医学部小論文頻出ワード『「障害」の概念』

WHOによる「障害」の概念

1980年にWHOは障害の概念をめぐって、「障害その他に関する国際分類」(ICIDH)を示しました。以下の3つのものです。

・機能障害(Impairment):生物学的機能レベルの障害
・能力障害(Disability):個人の生活レベルにおける行為の障害
・社会的不利(Handicap):社会生活レベルの行為や活動の制限

ICIDHの問題点

ICIDHは障害を機能・形態障害、能力障害、社会的不利の三つのレベルに分けて捉える「障害の階層性」を示した点で非常に画期的でした。同時にそこには様々な批判も寄せられました。

一つには「障害の主観的側面」の必要性です。ICIDHの障害構造モデルは「客観的な障害」を扱うものでしかなく、同じように重要な「主観的な障害(体験としての障害)」、 すなわち障害のある人の心の中に存在する感情的なものが見過ごされているという点です。

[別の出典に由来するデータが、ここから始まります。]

Pathway: mRNA surveillance pathway - Oryza glaberrima (African rice)
KEGG pathway ogl03015
Organism: Oryza glaberrima (African rice) (Eukaryotes > Plants > Monocots > Grass family)
Class: Genetic Information Processing > Translation

[Interactions and regulation (reference wiring, genes placed by orthology)]
* Key: -> activation, -| inhibition, => induced expression, =| repressed expression, --- binding, -+- dissociation, ..> indirect effect, -/- lost interaction, ... state change.
* 127767141 [NCBP1] --- 127764549 [NCBP2]; 127779086 [UPF1]
* 127772313 [NUDT21]/127782666 [NUDT21] --- 127782800 [CPSF6_7]/127783993 [CPSF6_7]
* 127762281 [CLP1] --- 127781959 [PCF11]/127783576 [PCF11]
* the complex of 127765755 [CPSF3] + 127784669 [CPSF2] + 127770998 [CPSF1] + 127777493 [CPSF4] --- the complex of 127779497 [PFS2] + 127773858 [WDR82]/127778390 [WDR82] + 127753680 [PPP1C] group (127753680 [PPP1C], 127763896 [PPP1C], 127766763 [PPP1C], 127775565 [PPP1C], 127782571 [PPP1C]) + 127758252 [SSU72]
* 127769017 [SYMPK]/127779692 [SYMPK] --- the complex of 127767133 [CSTF1] + 127754238 [CSTF2] + 127757925 [CSTF3]
* 127754873 [MSI] group (127754873 [MSI], 127760100 [MSI], 127774209 [MSI], 127779444 [MSI], 127780797 [MSI], 127786093 [MSI]) --- 127768263 [PABPC] group (127768263 [PABPC], 127770458 [PABPC], 127776816 [PABPC], 127781776 [PABPC], 127784467 [PABPC], 127785277 [PABPC])
* 127755063 [ETF1] group (127755063 [ETF1], 127765553 [ETF1], 127772660 [ETF1], 127779541 [ETF1]) --- the complex of 127779086 [UPF1] + 127762455 [UPF2] + 127771208 [UPF3]
* the complex of 127779086 [UPF1] + 127762455 [UPF2] + 127771208 [UPF3] --- 127763087 [ERF3]/127770195 [ERF3]
* 127763087 [ERF3]/127770195 [ERF3] --- 127768263 [PABPC] group
* 127768644 [SMG1] --- 127753308 [PPP2C] group (127753308 [PPP2C], 127762282 [PPP2C], 127766636 [PPP2C], 127767252 [PPP2C], 127776624 [PPP2C], 127784494 [PPP2R1], 127752457 [PPP2R3], 127764820 [PPP2R3], 127773988 [PPP2R3], 127760369 [PPP2R5], 127766561 [PPP2R5], 127766906 [PPP2R5], 127770332 [PPP2R5], 127773863 [PPP2R5], 127774371 [PPP2R5], 127779544 [PPP2R5], 127782238 [PPP2R5], 127783896 [PPP2R5]); 127781783 [SMG7]
* 127768644 [SMG1] -> 127779086 [UPF1] (phosphorylation, binding/association)
* 127781783 [SMG7] --- 127779086 [UPF1]
* 127769786 [HBS1]/127772285 [HBS1]/127772353 [HBS1] --- 127771830 [PELO]

[Genes]
* 127767141: LOW QUALITY PROTEIN: nuclear cap-binding protein subunit 1 [K12882]
* 127764549: nuclear cap-binding protein subunit 2 [K12883]
* 127771208: regulator of nonsense transcripts UPF3 isoform X1 [K14328]
* 127765932: RNA-binding protein Y14B [K12876]
* 127773851: RNA-binding protein Y14A [K12876]
* 127756540: protein mago nashi homolog 2 [K12877]
* 127781113: protein mago nashi homolog 1 [K12877]
* 127768710: eukaryotic initiation factor 4A-III homolog
* 127777680: eukaryotic initiation factor 4A-III homolog [K13025; EC 5.6.2.7]
* 127762791: histone deacetylase complex subunit SAP18 [K14324]
* 127765196: uncharacterized protein LOC127765196 [K13114]
* 127766971: uncharacterized protein LOC127766971 [K12875]
* 127779655: uncharacterized protein LOC127779655 [K12875]
* 127775153: serine/arginine-rich splicing factor SR45-like isoform X1 [K14325]
* 127784292: serine/arginine-rich splicing factor SR45-like isoform X1 [K14325]
* 127754739: THO complex subunit 4A-like [K12881]
* 127757260: THO complex subunit 4A-like isoform X1 [K12881]
* 127769019: THO complex subunit 4A-like [K12881]
* 127776512: THO complex subunit 4D [K12881]
* 127778935: THO complex subunit 4A-like [K12881]
* 127782273: THO complex subunit 4D-like isoform X1 [K12881]
* 127766829: DEAD-box ATP-dependent RNA helicase 38 [K18655; EC 5.6.2.7]
* 127764069: mRNA export factor GLE1 [K18723]
* 127766916: DEAD-box ATP-dependent RNA helicase 15 [K12812; EC 5.6.2.7]
* 127767006: DEAD-box ATP-dependent RNA helicase 56 [K12812; EC 5.6.2.7]
* 127765083: partner of Y14 and mago isoform X1 [K14294]
* 127766898: uncharacterized protein LOC127766898 isoform X1 [K13171]
* 127754922: uncharacterized protein LOC127754922 [K13917; EC 2.7.7.50, 3.6.1.74]
* 127757302: uncharacterized protein LOC127757302 [K13917; EC 2.7.7.50, 3.6.1.74]
* 127761244: mRNA cap guanine-N7 methyltransferase 2 [K00565; EC 2.1.1.56]
* 127781145: mRNA cap guanine-N7 methyltransferase 1 [K00565; EC 2.1.1.56]
* 127775647: LOW QUALITY PROTEIN: transcription initiation factor TFIID subunit 15b [K13098]
* 127763126: polyadenylate-binding protein 2-like isoform X1 [K14396]
* 127776404: polyadenylate-binding protein 2-like [K14396]
* 127772313: pre-mRNA cleavage factor Im 25 kDa subunit 2 [K14397]
* 127782666: pre-mRNA cleavage factor Im 25 kDa subunit 1-like [K14397]
* 127782800: uncharacterized protein LOC127782800 [K14398]
* 127783993: uncharacterized protein LOC127783993 [K14398]
* 127762225: nuclear poly(A) polymerase 4-like isoform X1 [K14376; EC 2.7.7.19]
* 127765265: nuclear poly(A) polymerase 3-like [K14376; EC 2.7.7.19]
* 127771964: nuclear poly(A) polymerase 2-like [K14376; EC 2.7.7.19]
* 127775998: nuclear poly(A) polymerase 4-like isoform X1 [K14376; EC 2.7.7.19]
* 127776596: nuclear poly(A) polymerase 1-like [K14376; EC 2.7.7.19]
* 127778497: nuclear poly(A) polymerase 3-like [K14376; EC 2.7.7.19]
* 127762281: protein CLP1 homolog [K14399; EC 2.7.1.78]
* 127781959: polyadenylation and cleavage factor homolog 4-like [K14400]
* 127783576: polyadenylation and cleavage factor homolog 4-like [K14400]
* 127770998: probable cleavage and polyadenylation specificity factor subunit 1 isoform X1 [K14401]
* 127784669: cleavage and polyadenylation specificity factor subunit 2 [K14402]
* 127765755: cleavage and polyadenylation specificity factor subunit 3-I [K14403; EC 3.1.27.-]
* 127777493: zinc finger CCCH domain-containing protein 45 [K14404]
* 127779497: flowering time control protein FY [K15542]
* 127773858: protein ANTHESIS POMOTING FACTOR 1 [K14962]
* 127778390: protein ANTHESIS POMOTING FACTOR 1 [K14962]
* 127753680: serine/threonine-protein phosphatase PP1-like [K06269; EC 3.1.3.16]
* 127763896: serine/threonine-protein phosphatase PP1 [K06269; EC 3.1.3.16]
* 127766763: serine/threonine-protein phosphatase PP1 [K06269; EC 3.1.3.16]
* 127775565: serine/threonine-protein phosphatase PP1 [K06269; EC 3.1.3.16]
* 127782571: serine/threonine-protein phosphatase PP1 isozyme 2-like isoform X1 [K06269; EC 3.1.3.16]
* 127758252: uncharacterized protein LOC127758252 [K15544; EC 3.1.3.16]
* 127767133: cleavage stimulation factor subunit 50 [K14406]
* 127754238: cleavage stimulating factor 64 [K14407]
* 127757925: cleavage stimulation factor subunit 77 isoform X1 [K14408]
* 127769017: uncharacterized protein LOC127769017 isoform X1 [K06100]
* 127779692: uncharacterized protein LOC127779692 isoform X1 [K06100]
* 127754873: heterogeneous nuclear ribonucleoprotein 1 [K14411]
* 127760100: uncharacterized protein LOC127760100 [K14411]
* 127774209: heterogeneous nuclear ribonucleoprotein 1-like [K14411]
* 127779444: heterogeneous nuclear ribonucleoprotein 1-like [K14411]
* 127780797: uncharacterized protein LOC127780797 [K14411]
* 127786093: heterogeneous nuclear ribonucleoprotein 1 [K14411]
* 127768263: polyadenylate-binding protein 7 [K13126]
* 127770458: polyadenylate-binding protein 2-like [K13126]
* 127776816: uncharacterized protein LOC127776816 isoform X1 [K13126]
* 127781776: polyadenylate-binding protein 2-like [K13126]
* 127784467: polyadenylate-binding protein 2-like [K13126]
* 127785277: 30S ribosomal protein 2, chloroplastic-like [K13126]
* 127755063: eukaryotic peptide chain release factor subunit 1-3-like [K03265]
* 127765553: eukaryotic peptide chain release factor subunit 1-3 [K03265]
* 127772660: eukaryotic peptide chain release factor subunit 1-2-like [K03265]
* 127779541: eukaryotic peptide chain release factor subunit 1-3-like [K03265]
* 127763087: uncharacterized protein LOC127763087 isoform X1 [K03267]
* 127770195: uncharacterized protein LOC127770195 [K03267]
* 127779086: regulator of nonsense transcripts 1 homolog isoform X1 [K14326; EC 5.6.2.5, 5.6.2.3]
* 127762455: regulator of nonsense transcripts UPF2 [K14327]
* 127768644: uncharacterized protein LOC127768644 [K08873; EC 2.7.11.1]
* 127781783: nonsense-mediated mRNA decay factor SMG7 isoform X1 [K14409]
* 127753308: serine/threonine-protein phosphatase PP2A-4 catalytic subunit isoform X1 [K04382; EC 3.1.3.16]
* 127762282: serine/threonine-protein phosphatase PP2A-3 catalytic subunit [K04382; EC 3.1.3.16]
* 127766636: serine/threonine-protein phosphatase PP2A-4 catalytic subunit-like [K04382; EC 3.1.3.16]
* 127767252: serine/threonine-protein phosphatase PP2A-2 catalytic subunit [K04382; EC 3.1.3.16]
* 127776624: serine/threonine-protein phosphatase PP2A-1 catalytic subunit [K04382; EC 3.1.3.16]
* 127784494: serine/threonine-protein phosphatase 2A 65 kDa regulatory subunit [K03456]
* 127763072: serine/threonine protein phosphatase 2A 55 kDa regulatory subunit
* 127763171: serine/threonine protein phosphatase 2A 55 kDa regulatory subunit
* 127770352: serine/threonine protein phosphatase 2A 55 kDa regulatory subunit
* 127776580: serine/threonine protein phosphatase 2A 55 kDa regulatory subunit
* 127752457: probable serine/threonine protein phosphatase 2A regulatory subunit B''delta [K11583]
* 127764820: serine/threonine protein phosphatase 2A regulatory subunit B''beta-like [K11583]
* 127773988: probable serine/threonine-protein phosphatase 2A regulatory subunit B'' subunit TON2 [K11583]
* 127760369: serine/threonine protein phosphatase 2A 57 kDa regulatory subunit B' kappa isoform-like [K11584]
* 127766561: serine/threonine protein phosphatase 2A 57 kDa regulatory subunit B' beta isoform-like [K11584]
* 127766906: serine/threonine protein phosphatase 2A 57 kDa regulatory subunit B' theta isoform-like [K11584]
* 127770332: serine/threonine protein phosphatase 2A 57 kDa regulatory subunit B' theta isoform-like [K11584]
* 127773863: serine/threonine protein phosphatase 2A 57 kDa regulatory subunit B' kappa isoform [K11584]
* 127774371: serine/threonine protein phosphatase 2A 57 kDa regulatory subunit B' kappa isoform-like [K11584]
* 127779544: serine/threonine protein phosphatase 2A 57 kDa regulatory subunit B' theta isoform-like [K11584]
* 127782238: serine/threonine protein phosphatase 2A 57 kDa regulatory subunit B' theta isoform-like [K11584]
* 127783896: serine/threonine protein phosphatase 2A 57 kDa regulatory subunit B' alpha isoform-like [K11584]
* 127769786: uncharacterized protein LOC127769786 isoform X1 [K14416]
* 127772285: uncharacterized protein LOC127772285 isoform X1 [K14416]
* 127772353: uncharacterized protein LOC127772353 isoform X1 [K14416]
* 127771830: protein PELOTA 1 [K06965]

もうひとつはプラスの側面の必要性です。ICIDHは「障害の分類」として、障害というマイナス面を中心に捉えたものですが、障害者とは障害というマイナスしかもたない存在ではなく、健常な機能・能力というプラスの面も持っており、社会的に不利なだけでなく社会的な有利さも備えている存在であるということ、リハビリテーションとはマイナスを減らしていくことだけではなく、 むしろプラスを増やす(潜在的な能力を開発・発展させる)ことで大きな成果を上げることができるということが主張されました。

「生活機能・障害・健康の国際分類」(International Classification of Functioning,Disability and Health)

このような批判を受けてWHOは2001年にICIDHの改訂版として「生活機能・障害・健康の国際分類(ICF)」を採択しました。

ICIDHに比べ、マイナス面よりもプラス面を重視する立場からプラスの用語を多く用いるようになりました。機能障害は「心身機能・構造」、 能力障害は「活動」、社会的不利は「参加」と呼び替えられ、これらの項目が制約された状態をそれぞれ「機能・構造障害」、「活動制限」、「参加制約」となります。そして、障害は本人の問題であると捉えられていたところを、 環境によって社会的不利が作られるという批判のもとに、環境因子と個人因子を「背景因子」とし、生活機能と障害に影響する因子として取り上げ、「環境因子」分類という細かい分類が加えられました。

ICFはICIDHを継承したものですが、障害に限った分類ではなくなり、 生活機能と障害に関する分類となりました。つまりあらゆる人間を対象として、その生活と人生のすべて(プラスとマイナス)を分類・記載・評価するものとなったのです。